TORONTO – In the face of raw material cost increases, currency impacts and prepared meats price increases, among other thingss, Maple Leaf Foods Inc. announced for the second quarter ended June 30 its net earnings were $3.0 million (US$2.9 million) compared to $4.9 million (US$4.7 million) last year. Sales for the second quarter decreased 4% to $1,271.4 million (US$1,227.4 million) compared to $1,320.8 million (US$1,275 million) last year.

However, adjusted operating earnings increased 20% to $52.2 million (US$50.4 million) from $43.6 million (US$42.1 million) last year. Adjusted earnings per share increased 42% to $0.17 (US$0.16) compared to $0.12 (US$0.12) last year.

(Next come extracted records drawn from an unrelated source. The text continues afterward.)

# Zinc Transporter

Organism: Homo sapiens

## Transport
Zinc (II) ion: Extracellular Space => Cytosol; transporter in Cell Membrane
Selenite: Extracellular Space => Cytoplasm; transporter in Cell Membrane

## Subunits
Zinc transporter ZIP1 (SLC39A1, UniProt Q9NY26). Mediates zinc uptake. May function as a major endogenous zinc uptake transporter in many cells of the body. Responsible for the rapid uptake and accumulation of physiologically effective zinc in prostate cells.
Zinc transporter ZIP2 (SLC39A2, UniProt Q9NP94). Mediates zinc uptake. Zinc uptake may be mediated by a Zn(2+)-HCO(3)(-) symport mechanism and can function in the presence of albumin. May also transport other divalent cations. May be important in contact inhibition of normal epithelial cells and loss of its expression may play a role in tumorigenesis.
Zinc transporter ZIP3 (SLC39A3, UniProt Q9BRY0). Acts as a zinc-influx transporter (Potential).
Zinc transporter ZIP4 (SLC39A4, UniProt Q6P5W5). Plays an important role in cellular zinc homeostasis as a zinc transporter. Regulated in response to zinc availability (By similarity).
Zinc transporter ZIP5 (SLC39A5, UniProt Q6ZMH5). May play a role in polarized cells by carrying out serosal-to-mucosal zinc transport. Seems to play a central role in controlling organismal zinc status (By similarity).
Zinc transporter ZIP8 (SLC39A8, UniProt Q9C0K1). Acts as a zinc-influx transporter.
Zinc transporter ZIP10 (SLC39A10, UniProt Q9ULF5). May act as a zinc-influx transporter.
Zinc transporter ZIP14 (SLC39A14, UniProt Q15043). May mediate cellular uptake of nontransferrin-bound iron (By similarity). Broad-scope metal ion transporter with a preference for zinc uptake.
Deshmukh, H.S.; Shaver, C.; Case, L.M.; Dietsch, M.; Wesselkamper, S.C.; Hardie, W.D.; Korfhagen, T.R.; Corradi, M.; Nadel, J.A.; Borchers, M.T.; Leikauf, G.D. Acrolein-activated matrix metalloproteinase 9 contributes to persistent mucin production (2008), Am. J. Respir. Cell Mol. Biol., 38, 446-454.
Organisms: Mus musculus
Natural substrates and products: Gelatin + H2O -> ?; acrolein subtypes A and C from cigarette smoke induces persistent mucin production via activation of matrix metalloproteinase 9 through induction of pro-MMP-9 cleavage and activation and EGFR/MAPK signaling also leading to MMP-9 activation, regulation, overview
Substrates and products: Gelatin + H2O -> ? (gelatin zymography)
Metals and ions: Ca2+; Zn2+
Activators (+): acrolein (activates MMP-9 via EGFR/MAPK signaling and stimulation of pro-MMP-9 cleavage)
Source tissue: lung; respiratory tract
Post-translational modification: proteolytic modification (acrolein stimulates pro-MMP-9 cleavage and activation)
Subunits: x * 103000, about, pro-MMP9, SDS-PAGE, x * 86000, about, activated MMP-9, SDS-PAGE
Molecular weight: 86000 Da (x * 103000, about, pro-MMP9, SDS-PAGE, x * 86000, about, activated MMP-9, SDS-PAGE); 103000 Da (x * 103000, about, pro-MMP9, SDS-PAGE, x * 86000, about, activated MMP-9, SDS-PAGE)
Temperature optimum: 37 °C (assay at)
Names used: Matrix metalloproteinase 9; MMP-9

Lau, A.C.; Duong, T.T.; Ito, S.; Yeung, R.S. Matrix metalloproteinase 9 activity leads to elastin breakdown in an animal model of Kawasaki disease (2008), Arthritis Rheum., 58, 854-863.
Organisms: Mus musculus
Protein: C57BL/6, FVB/NJ, or MMP-9-/-, with FVB/NJ background, mice
Natural substrates and products: Elastin + H2O -> ? (MMP-9 activity leads to elastin breakdown in an animal model of Kawasaki disease, a multisystem vasculitis leading to damage in the coronary circulationand aneurysm formation, overview); Gelatin + H2O -> ?
Substrates and products: Elastin + H2O -> ?; Gelatin + H2O -> ? (gelatin zymography)
Activators (+): MMP-9 is upregulated by tumor necrosis factor alpha, TNFalpha
Localisation: extracellular
Source tissue: coronary artery (coronary arteritis is induced by Lactobacillus casei cell wall extract injection); heart (enzyme activity and expression analysis, overview); vascular smooth muscle cell
Variants: MMP-9-deficient mice show eliminated elastin breakdown in coronary artery in the Kawasaki disease
Names used: Matrix metalloproteinase 9; MMP-9

Barbosa, F.; Gerlach, R.F.; Tanus-Santos, J.E. Matrix metalloproteinase-9 activity in plasma correlates with plasma and whole blood lead concentrations (2006), Basic Clin. Pharmacol. Toxicol., 98, 559-564.
Organisms: Homo sapiens
Natural substrates and products: Gelatin + H2O -> ? (MMP-9 is involved in the degradation of the extracellular matrix, and is implicated in a variety of pathological conditions including cardiovascular and neoplastic diseases)
Substrates and products: Gelatin + H2O -> ? (gelatin zymography)
Localisation: extracellular
Source tissue: plasma (no association between plasma MMP-9 activity and the concentrations of lead in whole blood or plasma, overview)
Application: diagnostics (circulating concentrations of MMP-9 may be a marker helping in the diagnosis and prognosis of cardiovascular and neoplastic diseases)
Names used: matrix metalloproteinase-9; MMP-9
Organism: Homo sapiens

Receptors in cell-cell communication lists:
- PROKR1 (Prokineticin receptor 1): listed by Baccin 2019 (via LIANA), CellChatDB (via LIANA), CellChatDB v2, CellPhoneDB (via LIANA), CellPhoneDB v5, CellTalkDB, Cellinker (via LIANA), ConnectomeDB2025, EMBRACE (via LIANA), Guide to Pharmacology (via LIANA), LIANA consensus, LRdb, NicheNet v1, NicheNet v2, OmniPath ligrecextra, Pavlicev 2017, Ramilowski 2015, connectomeDB2020, iTALK; PROK signalling; secreted signaling; Signaling by Prokineticin; ligand-receptor; secreted ligand; literature supported; stimulation; PMID 24496457, 12054613, 15772293
- PROKR2 (Prokineticin receptor 2): listed by Baccin 2019 (via LIANA), CellChatDB (via LIANA), CellChatDB v2, CellPhoneDB (via LIANA), CellPhoneDB v5, CellTalkDB, Cellinker (via LIANA), ConnectomeDB2025, EMBRACE (via LIANA), Guide to Pharmacology (via LIANA), LIANA consensus, LRdb, NicheNet v1, NicheNet v2, OmniPath ligrecextra, Pavlicev 2017, Ramilowski 2015, connectomeDB2020, iTALK; PROK signalling; secreted signaling; Signaling by Prokineticin; ligand-receptor; secreted ligand; literature supported; stimulation; PMID 24496457, 15772293, 12024206, 12054613
- AGTR1 (Type-1 angiotensin II receptor): listed by NicheNet v1; predicted
- AVPR1A (Vasopressin V1a receptor): listed by NicheNet v1; predicted
- AVPR1B (Vasopressin V1b receptor): listed by NicheNet v1; predicted
- BDKRB1 (B1 bradykinin receptor): listed by NicheNet v1; predicted
- BDKRB2 (B2 bradykinin receptor): listed by NicheNet v1; predicted
- CCKAR (Cholecystokinin receptor type A): listed by NicheNet v1; predicted
- CCKBR (Gastrin/cholecystokinin type B receptor): listed by NicheNet v1; predicted
- EDNRA (Endothelin-1 receptor): listed by NicheNet v1; predicted
- EDNRB (Endothelin receptor type B): listed by NicheNet v1; predicted
- F2R (Proteinase-activated receptor 1): listed by NicheNet v1; predicted
- F2RL1 (Proteinase-activated receptor 2): listed by NicheNet v1; predicted
- F2RL2 (Proteinase-activated receptor 3): listed by NicheNet v1; predicted
- F2RL3 (Proteinase-activated receptor 4): listed by NicheNet v1; predicted
- FPR2 (N-formyl peptide receptor 2): listed by NicheNet v1; predicted
- GCGR (Glucagon receptor): listed by NicheNet v1; predicted
- GHSR (Growth hormone secretagogue receptor type 1): listed by NicheNet v1; predicted
- GNRHR (Gonadotropin-releasing hormone receptor): listed by NicheNet v1; predicted
- GRPR (Gastrin-releasing peptide receptor): listed by NicheNet v1; predicted
- HCRTR1 (Orexin/Hypocretin receptor type 1): listed by NicheNet v1; predicted
- HCRTR2 (Orexin receptor type 2): listed by NicheNet v1; predicted
- HRH1 (Histamine H1 receptor): listed by NicheNet v1; predicted
- HTR2A (5-hydroxytryptamine receptor 2A): listed by NicheNet v1; predicted
- HTR2B (5-hydroxytryptamine receptor 2B): listed by NicheNet v1; predicted
- HTR2C (5-hydroxytryptamine receptor 2C): listed by NicheNet v1; predicted
- KISS1R (KiSS-1 receptor): listed by NicheNet v1; predicted
- LPAR1 (Lysophosphatidic acid receptor 1): listed by NicheNet v1; predicted
- LPAR2 (Lysophosphatidic acid receptor 2): listed by NicheNet v1; predicted
- LPAR4 (Lysophosphatidic acid receptor 4): listed by NicheNet v1; predicted
- MCHR1 (Melanin-concentrating hormone receptor 1): listed by NicheNet v1; predicted
- NMBR (Neuromedin-B receptor): listed by NicheNet v1; predicted
- NMUR1 (Neuromedin-U receptor 1): listed by NicheNet v1; predicted
- NMUR2 (Neuromedin-U receptor 2): listed by NicheNet v1; predicted
- NPFFR1 (Neuropeptide FF receptor 1): listed by NicheNet v1; predicted
- NPFFR2 (Neuropeptide FF receptor 2): listed by NicheNet v1; predicted
- NPSR1 (Neuropeptide S receptor): listed by NicheNet v1; predicted
- NTSR1 (Neurotensin receptor type 1): listed by NicheNet v1; predicted
- NTSR2 (Neurotensin receptor type 2): listed by NicheNet v1; predicted
- OXTR (Oxytocin receptor): listed by NicheNet v1; predicted
- QRFPR (Pyroglutamylated RF-amide peptide receptor): listed by NicheNet v1; predicted
- TACR1 (Substance-P receptor): listed by NicheNet v1; predicted
- TACR2 (Substance-K receptor): listed by NicheNet v1; predicted
- TACR3 (Neuromedin-K receptor): listed by NicheNet v1; predicted
- TRHR (Thyrotropin-releasing hormone receptor): listed by NicheNet v1; predicted
- UTS2R (Urotensin-2 receptor): listed by NicheNet v1; predicted
- XCR1 (Chemokine XC receptor 1): listed by NicheNet v1; predicted

Ligand: PROK2
Protein name: Prokineticin-2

"We are very pleased with the continued steady improvements across our business in spite of challenging market conditions." said Michael McCain, president and chief executive officer. "The protein business saw healthy improvements in financial performance while facing significant raw material cost increases. We expect this trend of improvement to continue."

Sales declined due to currency impacts on U.S. and U.K. bakery operations and fresh pork sales, as well as lower sales volumes in prepared meats. These impacts were partly offset by higher sales values of fresh pork.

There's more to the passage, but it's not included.